Starting at the first line of the records below, transcribe each line exactly, ending with the line that contains "- CDHR1 (cadherin".
**** DATASET EXTRACT
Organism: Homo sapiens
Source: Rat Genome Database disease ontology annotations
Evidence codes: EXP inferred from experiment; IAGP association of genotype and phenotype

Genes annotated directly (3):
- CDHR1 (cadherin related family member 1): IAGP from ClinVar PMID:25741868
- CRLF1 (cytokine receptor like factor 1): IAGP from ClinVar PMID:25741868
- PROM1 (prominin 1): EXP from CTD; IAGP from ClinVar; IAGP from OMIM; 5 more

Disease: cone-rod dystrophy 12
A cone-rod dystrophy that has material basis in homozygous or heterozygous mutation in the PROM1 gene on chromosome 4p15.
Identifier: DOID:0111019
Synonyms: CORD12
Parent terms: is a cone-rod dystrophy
********
## ANSWER TO THIS TASK
Organism: Homo sapiens
Source: Rat Genome Database disease ontology annotations
Evidence codes: EXP inferred from experiment; IAGP association of genotype and phenotype

Genes annotated directly (3):
- CDHR1 (cadherin related family member 1): IAGP from ClinVar PMID:25741868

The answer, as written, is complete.